ワキガは手術で治療できるってホント?
汗をかくと独特のニオイが気になるワキガ……悩んでいる人も多いと思います。
日本人の場合約10人に1人の人がワキガ体質で、元々ニオイに敏感な国民性もあり、ワキガに悩む人が少なくないのです。
ワキガを改善するために、皆さんも様々な工夫をしているはずです。
制汗剤やデオドラント用品を使ったり、中にはサプリメントを服用している人もいるかもしれません。

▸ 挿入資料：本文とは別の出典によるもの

Horvu_MOREX_2H01G682200 Horvu_MOREX_2H01G688500 Horvu_MOREX_2H01G689800 Horvu_MOREX_2H01G693500 Horvu_MOREX_2H01G693600 Horvu_MOREX_2H01G693700 Horvu_MOREX_2H01G693800 Horvu_MOREX_2H01G695100 Horvu_MOREX_2H01G695300 Horvu_MOREX_2H01G696100 Horvu_MOREX_2H01G701800 Horvu_MOREX_2H01G702100 Horvu_MOREX_2H01G702400 Horvu_MOREX_2H01G702600 Horvu_MOREX_2H01G703500 Horvu_MOREX_2H01G703600 Horvu_MOREX_2H01G706300 Horvu_MOREX_2H01G709600 Horvu_MOREX_2H01G718600 Horvu_MOREX_2H01G720000 Horvu_MOREX_2H01G726900 Horvu_MOREX_2H01G728100 Horvu_MOREX_2H01G728700 Horvu_MOREX_2H01G729000 Horvu_MOREX_2H01G729100
Horvu_MOREX_2H01G729200 Horvu_MOREX_2H01G729400 Horvu_MOREX_2H01G730800 Horvu_MOREX_2H01G730900 Horvu_MOREX_2H01G731700 Horvu_MOREX_2H01G731800 Horvu_MOREX_2H01G731900 Horvu_MOREX_2H01G733500 Horvu_MOREX_2H01G753400 Horvu_MOREX_2H01G753500 Horvu_MOREX_2H01G754100 Horvu_MOREX_2H01G756700 Horvu_MOREX_2H01G758300 Horvu_MOREX_2H01G770800 Horvu_MOREX_2H01G773200 Horvu_MOREX_2H01G773400 Horvu_MOREX_2H01G774600 Horvu_MOREX_2H01G774700 Horvu_MOREX_2H01G775200 Horvu_MOREX_2H01G777100 Horvu_MOREX_2H01G779100 Horvu_MOREX_2H01G779300 Horvu_MOREX_2H01G785700 Horvu_MOREX_2H01G785800 Horvu_MOREX_2H01G786000
Horvu_MOREX_2H01G791700 Horvu_MOREX_2H01G793300 Horvu_MOREX_2H01G793600 Horvu_MOREX_2H01G795100 Horvu_MOREX_2H01G800300 Horvu_MOREX_2H01G802200 Horvu_MOREX_3H01G000300 Horvu_MOREX_3H01G001800 Horvu_MOREX_3H01G004800 Horvu_MOREX_3H01G005000 Horvu_MOREX_3H01G008200 Horvu_MOREX_3H01G009500 Horvu_MOREX_3H01G009800 Horvu_MOREX_3H01G020900 Horvu_MOREX_3H01G021100 Horvu_MOREX_3H01G043400 Horvu_MOREX_3H01G044200 Horvu_MOREX_3H01G044500 Horvu_MOREX_3H01G045000 Horvu_MOREX_3H01G045200 Horvu_MOREX_3H01G045500 Horvu_MOREX_3H01G045600 Horvu_MOREX_3H01G046200 Horvu_MOREX_3H01G050100 Horvu_MOREX_3H01G051800
Horvu_MOREX_3H01G052300 Horvu_MOREX_3H01G069600 Horvu_MOREX_3H01G069800 Horvu_MOREX_3H01G077000 Horvu_MOREX_3H01G077300 Horvu_MOREX_3H01G078900 Horvu_MOREX_3H01G085300 Horvu_MOREX_3H01G087200 Horvu_MOREX_3H01G088000 Horvu_MOREX_3H01G092200 Horvu_MOREX_3H01G100300 Horvu_MOREX_3H01G101800 Horvu_MOREX_3H01G105200 Horvu_MOREX_3H01G107600 Horvu_MOREX_3H01G110800 Horvu_MOREX_3H01G116400 Horvu_MOREX_3H01G116500 Horvu_MOREX_3H01G119600 Horvu_MOREX_3H01G123900 Horvu_MOREX_3H01G127500 Horvu_MOREX_3H01G146000 Horvu_MOREX_3H01G147800 Horvu_MOREX_3H01G156000 Horvu_MOREX_3H01G162000 Horvu_MOREX_3H01G165200
Horvu_MOREX_3H01G166300 Horvu_MOREX_3H01G170200 Horvu_MOREX_3H01G172700 Horvu_MOREX_3H01G173100 Horvu_MOREX_3H01G175300 Horvu_MOREX_3H01G178600 Horvu_MOREX_3H01G181300 Horvu_MOREX_3H01G188100 Horvu_MOREX_3H01G188200 Horvu_MOREX_3H01G192600 Horvu_MOREX_3H01G194700 Horvu_MOREX_3H01G198200 Horvu_MOREX_3H01G202700 Horvu_MOREX_3H01G204400 Horvu_MOREX_3H01G211300 Horvu_MOREX_3H01G217000 Horvu_MOREX_3H01G220800 Horvu_MOREX_3H01G225700 Horvu_MOREX_3H01G227000 Horvu_MOREX_3H01G227100 Horvu_MOREX_3H01G235100 Horvu_MOREX_3H01G235300 Horvu_MOREX_3H01G264700 Horvu_MOREX_3H01G264800 Horvu_MOREX_3H01G273600
Horvu_MOREX_3H01G274900 Horvu_MOREX_3H01G275200 Horvu_MOREX_3H01G284200 Horvu_MOREX_3H01G284300 Horvu_MOREX_3H01G294900 Horvu_MOREX_3H01G299200 Horvu_MOREX_3H01G301000 Horvu_MOREX_3H01G301500 Horvu_MOREX_3H01G302900 Horvu_MOREX_3H01G306300 Horvu_MOREX_3H01G310000 Horvu_MOREX_3H01G310500 Horvu_MOREX_3H01G310800 Horvu_MOREX_3H01G314500 Horvu_MOREX_3H01G319100 Horvu_MOREX_3H01G322700 Horvu_MOREX_3H01G327600 Horvu_MOREX_3H01G328700 Horvu_MOREX_3H01G331600 Horvu_MOREX_3H01G331700 Horvu_MOREX_3H01G333100 Horvu_MOREX_3H01G333600 Horvu_MOREX_3H01G336900 Horvu_MOREX_3H01G338400 Horvu_MOREX_3H01G339800
Horvu_MOREX_3H01G348600 Horvu_MOREX_3H01G354800 Horvu_MOREX_3H01G355700 Horvu_MOREX_3H01G355800 Horvu_MOREX_3H01G362200 Horvu_MOREX_3H01G362300 Horvu_MOREX_3H01G362600 Horvu_MOREX_3H01G362700 Horvu_MOREX_3H01G364800 Horvu_MOREX_3H01G365700 Horvu_MOREX_3H01G372800 Horvu_MOREX_3H01G378300 Horvu_MOREX_3H01G379600 Horvu_MOREX_3H01G383200 Horvu_MOREX_3H01G388900 Horvu_MOREX_3H01G389200 Horvu_MOREX_3H01G389300 Horvu_MOREX_3H01G396400 Horvu_MOREX_3H01G397200 Horvu_MOREX_3H01G400900 Horvu_MOREX_3H01G404600 Horvu_MOREX_3H01G413600 Horvu_MOREX_3H01G420900 Horvu_MOREX_3H01G422500 Horvu_MOREX_3H01G423300
Horvu_MOREX_3H01G424800 Horvu_MOREX_3H01G426800 Horvu_MOREX_3H01G428900 Horvu_MOREX_3H01G431100 Horvu_MOREX_3H01G439000 Horvu_MOREX_3H01G439100 Horvu_MOREX_3H01G443700 Horvu_MOREX_3H01G445700 Horvu_MOREX_3H01G456200 Horvu_MOREX_3H01G459600 Horvu_MOREX_3H01G463600 Horvu_MOREX_3H01G466700 Horvu_MOREX_3H01G466900 Horvu_MOREX_3H01G467200 Horvu_MOREX_3H01G467400 Horvu_MOREX_3H01G467500 Horvu_MOREX_3H01G468000 Horvu_MOREX_3H01G471900 Horvu_MOREX_3H01G481500 Horvu_MOREX_3H01G490000 Horvu_MOREX_3H01G490100 Horvu_MOREX_3H01G492700 Horvu_MOREX_3H01G492900 Horvu_MOREX_3H01G493200 Horvu_MOREX_3H01G495000
A KEGG organism pathway
Organism: Chlamydia muridarum Nigg (Prokaryotes > Bacteria > Chlamydiota > Chlamydia)

[Reaction sequence 1]
1. 2-Oxoglutarate + Enzyme N6-(lipoyl)lysine => [Dihydrolipoyllysine-residue succinyltransferase] S-succinyldihydrolipoyllysine. 2-Oxoglutarate + Thiamin diphosphate <=> 3-Carboxy-1-hydroxypropyl-ThPP + CO2 (R00621, EC 1.2.4.2). Catalysed by 2-oxoglutarate dehydrogenase E1 component: sucA (TC_0324). Then: 3-Carboxy-1-hydroxypropyl-ThPP + Enzyme N6-(lipoyl)lysine <=> [Dihydrolipoyllysine-residue succinyltransferase] S-succinyldihydrolipoyllysine + Thiamin diphosphate (R03316, EC 1.2.4.2). Catalysed by 2-oxoglutarate dehydrogenase E1 component: sucA. Alternatively: 2-Oxoglutarate + Enzyme N6-(lipoyl)lysine <=> [Dihydrolipoyllysine-residue succinyltransferase] S-succinyldihydrolipoyllysine + CO2 (R01700, EC 1.2.4.2). Catalysed by 2-oxoglutarate dehydrogenase E1 component: sucA.
2. [Dihydrolipoyllysine-residue succinyltransferase] S-succinyldihydrolipoyllysine <=> Succinyl-CoA + Enzyme N6-(dihydrolipoyl)lysine. Succinyl-CoA + Enzyme N6-(dihydrolipoyl)lysine <=> CoA + [Dihydrolipoyllysine-residue succinyltransferase] S-succinyldihydrolipoyllysine (R02570, EC 2.3.1.61). Catalysed by 2-oxoglutarate dehydrogenase E2 component (dihydrolipoamide succinyltransferase): sucB (TC_0325), TC_0680.
3. Enzyme N6-(dihydrolipoyl)lysine <=> Enzyme N6-(lipoyl)lysine. Enzyme N6-(dihydrolipoyl)lysine + NAD+ <=> Enzyme N6-(lipoyl)lysine + NADH + H+ (R07618, EC 1.8.1.4). Catalysed by dihydrolipoyl dehydrogenase: TC_0846.
4. Succinyl-CoA <=> Succinate. ATP + Succinate + CoA <=> ADP + Orthophosphate + Succinyl-CoA (R00405, EC 6.2.1.5). Catalysed by succinyl-CoA synthetase alpha subunit: sucD (TC_0209); succinyl-CoA synthetase beta subunit: sucC (TC_0208).
5. Succinate <=> Fumarate. Quinone + Succinate <=> Hydroquinone + Fumarate (R02164, EC 1.3.5.1). Catalysed by succinate dehydrogenase flavoprotein subunit: sdhA (TC_0881); succinate dehydrogenase iron-sulfur subunit: sdhB (TC_0880); succinate dehydrogenase cytochrome b subunit: TC_0882.
6. Fumarate <=> (S)-Malate. (S)-Malate <=> Fumarate + H2O (R01082, EC 4.2.1.2). Catalysed by fumarate hydratase, class II: fumC (TC_0244).
7. (S)-Malate <=> Oxaloacetate. (S)-Malate + NAD+ <=> Oxaloacetate + NADH + H+ (R00342, EC 1.1.1.37). Catalysed by malate dehydrogenase: mdh (TC_0655).

[Reaction sequence 2]
1. Pyruvate + Thiamin diphosphate => 2-(alpha-Hydroxyethyl)thiamine diphosphate. Pyruvate + Thiamin diphosphate <=> 2-(alpha-Hydroxyethyl)thiamine diphosphate + CO2 (R00014, EC 1.2.4.1). Catalysed by pyruvate dehydrogenase E1 component subunit alpha: pdhA (TC_0516); pyruvate dehydrogenase E1 component subunit beta: pdhB (TC_0517).
2. 2-(alpha-Hydroxyethyl)thiamine diphosphate + Enzyme N6-(lipoyl)lysine <=> [Dihydrolipoyllysine-residue acetyltransferase] S-acetyldihydrolipoyllysine + Thiamin diphosphate (R03270, EC 1.2.4.1). Catalysed by pyruvate dehydrogenase E1 component subunit alpha: pdhA; pyruvate dehydrogenase E1 component subunit beta: pdhB.
3. [Dihydrolipoyllysine-residue acetyltransferase] S-acetyldihydrolipoyllysine <=> Acetyl-CoA + Enzyme N6-(dihydrolipoyl)lysine. Acetyl-CoA + Enzyme N6-(dihydrolipoyl)lysine <=> CoA + [Dihydrolipoyllysine-residue acetyltransferase] S-acetyldihydrolipoyllysine (R02569, EC 2.3.1.12). Catalysed by pyruvate dehydrogenase E2 component (dihydrolipoyllysine-residue acetyltransferase): TC_0518.
- Alternative to steps 1-3: Pyruvate => Acetyl-CoA. Pyruvate + CoA + NAD+ <=> Acetyl-CoA + CO2 + NADH + H+ (R00209, EC 1.2.1.104). Catalysed by pyruvate dehydrogenase E1 component subunit alpha: pdhA; pyruvate dehydrogenase E1 component subunit beta: pdhB; dihydrolipoyl dehydrogenase: TC_0846; pyruvate dehydrogenase E2 component (dihydrolipoyllysine-residue acetyltransferase): TC_0518.
4. Enzyme N6-(dihydrolipoyl)lysine <=> Enzyme N6-(lipoyl)lysine. Reaction R07618 (TC_0846), as in step 3 of reaction sequence 1.

[Further reactions]
- Oxaloacetate => Phosphoenolpyruvate. GTP + Oxaloacetate <=> GDP + Phosphoenolpyruvate + CO2 (R00431, EC 4.1.1.32). Catalysed by phosphoenolpyruvate carboxykinase (GTP): pckA (TC_0083).
- Oxaloacetate => Phosphoenolpyruvate. ITP + Oxaloacetate <=> IDP + Phosphoenolpyruvate + CO2 (R00726, EC 4.1.1.32). Catalysed by phosphoenolpyruvate carboxykinase (GTP): pckA.

This pathway is Citrate cycle (TCA cycle) - Chlamydia muridarum Nigg.
KEGG pathway cmu00020
Class: Metabolism > Carbohydrate metabolism

[Modules complete in this genome]
- Citrate cycle, second carbon oxidation, 2-oxoglutarate => oxaloacetate (M00011)
- Pyruvate oxidation, pyruvate => acetyl-CoA (M00307)
MapMan bin: Cell cycle organisation > cell cycle control > cyclin-dependent regulation > cyclin activities > cyclin (SDS)
Species: Calamus simplicifolius
Database: MapMan bin assignment (PLAZA 5.0)
Identifier: 13.1.1.1.11
Parent terms: is a Cell cycle organisation > cell cycle control > cyclin-dependent regulation > cyclin activities

Genes assigned to this bin (1):
- CALSI_Maker00035983
L-histidine degradation III in Dictyota dichotoma
Subsystem of 16bestgem Dictyota dichotoma MALE, a genome-scale metabolic model of Dictyota dichotoma. It holds 3 reactions and 5 genes.

- N-formimino-L-glutamate + a tetrahydrofolate → 5-formimidoyltetrahydrofolate + L-glutamate in the cytosol. glutamate formimidoyltransferase, encoded by D_dichotoma_M_contig538_15960_1.
- 5-formimidoyltetrahydrofolate + 2 H+ ⇌ ammonium + a 5,10-methenyltetrahydrofolate in the cytosol. formimidoyltetrahydrofolate cyclodeaminase, encoded by D_dichotoma_M_contig538_15960_1.
- a 5,10-methenyltetrahydrofolate + H2O ⇌ H+ + an N10-formyltetrahydrofolate in the cytosol. 5,10-Methenyltetrahydrofolate 5-hydrolase(decyclizing), encoded by (D_dichotoma_M_contig21_6856_1) or (D_dichotoma_M_contig26_8960_1) or (D_dichotoma_M_contig110_881_1) or (D_dichotoma_M_contig251_8623_1).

しかし、根本的に解決できていないのではないでしょうか?
ワキガは基本的に体質によるものです。
わきの下にある「アポクリン汗腺」の数によってワキガが気になるか否かが決まると言われています。
私たちが普段かく汗は「エクリン汗腺」というところから分泌されます。
エクリン汗腺から出る汗はサラサラしていて、特にニオイはありません。
しかし、アポクリン汗腺から出る汗はベタついていて、脂肪分やたんぱく質などを含んでいます。
このアポクリン汗腺から出る汗が、雑菌によって分解されるときにあの嫌なニオイが発生してしまうのです。
ワキガを根本的に解決するためには、アポクリン汗腺の活動をストップさせるか、アポクリン汗腺そのものを取り除いてしまう必要があります。
そこで必要になってくるのが手術です。
ワキガの根本治療には手術が必要
現在はワキガを治療や手術によって根本的に解決することができると言われています。
代表的な治療法には
- ・服薬治療
- ・外用薬治療
- ・手術
などがあり、保険も適用されるため、経済的に大きな負担なく治療することが可能です。
ただし、病院によっては選択できる治療法が少なかったり、ワキガ治療の経験が乏しかったりするので、病院選びには気を配りましょう。
代表的な手術方法
それでは、代表的な手術方法を簡単にご紹介しましょう。
ボトックス注射
ボトックス注射は、わきの下にボツリヌス菌から作った薬を注射して、汗腺の活動をストップさせる治療法です。
汗そのものが減るため、ワキガが発生しにくくなると言われています。
ワキガ以外に脇汗が気になる人や、ワキガが比較的軽症な人に向いています。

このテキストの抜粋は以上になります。